Will Power Tools Make You More Creative

"Women are using them (power tools) increasingly to find an outlet for their creative energies and, in these times of high rising prices, to decorate their homes or create unusual display pieces. Women have been operating powered equipment for decades. So it's no big deal to switch on a table-top jigsaw or pick up a powered hand tool and shape silver, copper, wood, plastic, or ceramics."


Here we go again

If you read this and are inclined to use power tools, please forgive me when I just rant about how I have no desire to pick up a power tool of any kind.

It is true what is said about women and operating powered equipment.


When it comes to getting shit done we own it.

This picture above was taken around 1939 during World War II.

These women are welding and look fabulous doing so.


Fierce

I don't even know what they are doing but they are looking badass while doing it!


Anything you can do I can do better!

That is our motto.

Women took pride in working during the World Wars. Even in a time of civil unrest, we came together and worked together in a sense of patriotic duty.


These Native American women from Oregon are on their way to train to work in the shipyards during the war. They would become welders and electricians.

The idea that a woman can't work in a particular field, have hobbies that involve power tools, or saying that we should only be limited to certain activities is pure idiocracy.

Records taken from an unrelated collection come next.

Organism: Daucus carota subsp. Sativus
Source: CarrotCyc enzyme list, placed on PMN pathways by enzyme name (computationally predicted pathway/genome database)

Steps:
1. feruloyl-CoA + 16-hydroxypalmitate => coenzyme A + 16-feruloyloxypalmitate (EC 2.3.1.188)
   enzyme: omega-hydroxypalmitate O-feruloyl transferase, encoded by DCAR_026998, DCAR_019247, DCAR_012891, DCAR_031595, DCAR_016372, DCAR_023981, DCAR_022071, DCAR_021643, DCAR_030921

Genes (9): DCAR_026998, DCAR_019247, DCAR_012891, DCAR_031595, DCAR_016372, DCAR_023981, DCAR_022071, DCAR_021643, DCAR_030921

The pathway described above is: esterified suberin biosynthesis

Identifier: PWY-7120
Pathway class: Metabolic Clusters; Plant Cell Structures
Linked pathways: 16-hydroxypalmitate -> suberin monomers biosynthesis
Evidence in the reference record: experimental
References: PMID 19759341, 19846769, 17259262

Summary (from the reference record of this pathway):
Suberin is a polymeric plant cell wall constituent mainly found in the epidermal tissues of underground plant parts. Suberin consists of two domains, a polyaromatic and a polyaliphatic domain. The polyaromatics are predominately located within the primary cell wall, and the polyaliphatics are located between the primary cell wall and the plasmalemma. The two domains are supposed to be cross-linked. Esterification of the different aliphatic monomers to the aromatic components and glycerol may be an important means of achieving the cross-linking that is required to form a protective hydrophobic polymeric matrix [PMID 19846769].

Just because I make fun of this almanac and its continuing persistence on my picking up a power tool doesn't mean that I believe that no woman should ever do so.

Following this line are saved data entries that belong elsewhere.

Pathway: Pantothenate and CoA biosynthesis - Sagittula stellata
KEGG pathway sstl00770
Organism: Sagittula stellata (Prokaryotes > Bacteria > Alphaproteobacteria > Sagittula)
Only part of this genome's gene assignments is listed here.
Class: Metabolism > Metabolism of cofactors and vitamins

Pantothenate biosynthesis, valine/L-aspartate => pantothenate (module M00119, partly present)
1. L-Valine <=> 3-Methyl-2-oxobutanoic acid. L-Valine + 2-Oxoglutarate <=> 3-Methyl-2-oxobutanoic acid + L-Glutamate (R01214, EC 2.6.1.42). Catalysed by branched-chain amino acid aminotransferase: ABFK29_17510.
2. 3-Methyl-2-oxobutanoic acid => 2-Dehydropantoate. 5,10-Methylenetetrahydrofolate + 3-Methyl-2-oxobutanoic acid + H2O <=> Tetrahydrofolate + 2-Dehydropantoate (R01226, EC 2.1.2.11). Catalysed by 3-methyl-2-oxobutanoate hydroxymethyltransferase: panB (ABFK29_04275).
3. 2-Dehydropantoate <=> (R)-Pantoate. Reaction R02472. No gene of this genome is placed on this step.
4. New starting compound: L-Aspartate => beta-Alanine. Reaction R00489. No gene of this genome is placed on this step.
5. (R)-Pantoate + beta-Alanine => Pantothenate. ATP + (R)-Pantoate + beta-Alanine <=> AMP + Diphosphate + Pantothenate (R02473, EC 6.3.2.1). Catalysed by pantoate--beta-alanine ligase: panC (ABFK29_04280).

Further reactions
Pantetheine 4'-phosphate <=> Dephospho-CoA. ATP + Pantetheine 4'-phosphate <=> Diphosphate + Dephospho-CoA (R03035, EC 2.7.7.3). Catalysed by pantetheine-phosphate adenylyltransferase: coaD (ABFK29_09600).
Dephospho-CoA => CoA. ATP + Dephospho-CoA <=> ADP + CoA (R00130, EC 2.7.1.24). Catalysed by dephospho-CoA kinase: coaE (ABFK29_01550).
3-Aminopropanal => beta-Alanine. 3-Aminopropanal + NAD+ + H2O <=> beta-Alanine + NADH + H+ (R00904, EC 1.2.1.3). Catalysed by aldehyde dehydrogenase (NAD+): ABFK29_11775, ABFK29_20690.
Pantetheine 4'-phosphate <=> Dephospho-CoA. Dephospho-CoA + H2O <=> Pantetheine 4'-phosphate + AMP (R03036, EC 3.6.1.9). Catalysed by nucleoside triphosphate diphosphatase: mazG (ABFK29_14300).
CoA + Apo-[acyl-carrier protein] => Acyl-carrier protein + Adenosine 3',5'-bisphosphate. CoA + Apo-[acyl-carrier protein] <=> Adenosine 3',5'-bisphosphate + Acyl-carrier protein (R01625, EC 2.7.8.7). Catalysed by holo-[acyl-carrier protein] synthase: acpS (ABFK29_05460).
Pyruvate => (S)-2-Acetolactate. (S)-2-Acetolactate + CO2 <=> 2 Pyruvate (R00226, EC 2.2.1.6). Catalysed by acetolactate synthase I/III small subunit: ilvN (ABFK29_11510).
(S)-2-Acetolactate => (R)-2,3-Dihydroxy-3-methylbutanoate. (R)-2,3-Dihydroxy-3-methylbutanoate + NADP+ <=> (S)-2-Acetolactate + NADPH + H+ (R04439, EC 1.1.1.86). Catalysed by ketol-acid reductoisomerase: ilvC (ABFK29_14745).
(R)-2,3-Dihydroxy-3-methylbutanoate => 3-Methyl-2-oxobutanoic acid. (R)-2,3-Dihydroxy-3-methylbutanoate <=> 3-Methyl-2-oxobutanoic acid + H2O (R04441, EC 4.2.1.9). Catalysed by dihydroxy-acid dehydratase: ilvD (ABFK29_00640), ilvD (ABFK29_24070).
5,6-Dihydrouracil <=> Uracil. 5,6-Dihydrouracil + NAD+ <=> Uracil + NADH + H+ (R00977, EC 1.3.1.1). Catalysed by dihydropyrimidine dehydrogenase (NAD+) subunit PreA: preA (ABFK29_19245).
5,6-Dihydrouracil => 3-Ureidopropionate. 5,6-Dihydrouracil + H2O <=> 3-Ureidopropionate (R02269, EC 3.5.2.2). Catalysed by dihydropyrimidinase: hydA (ABFK29_13245), hydA (ABFK29_19290), hydA (ABFK29_23295).

Modules complete in this genome
Valine/isoleucine biosynthesis, pyruvate => valine / 2-oxobutanoate => isoleucine (M00019)
Pyrimidine degradation, uracil => beta-alanine, thymine => 3-aminoisobutanoate (M00046)
Coenzyme A biosynthesis, pantothenate => CoA (M00120)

If you do so, you have more skills than I!

I salute you!

I also salute these women of our past who came out to show the world that women are capable of more than stereotypes surrounding our gender.

Pick up that hammer ladies and smash those cultural molds.



The real Rosie the Riveter, Naomi Parker Fraley died recently at the age of 96. She lived in Longview, Washington just a few miles away from me. 

After the attack on Pearl Harbor, Naomi and her sister went to work at the Navy Air Station in Alameda, California.


Thanks Naomi for inspiring generations!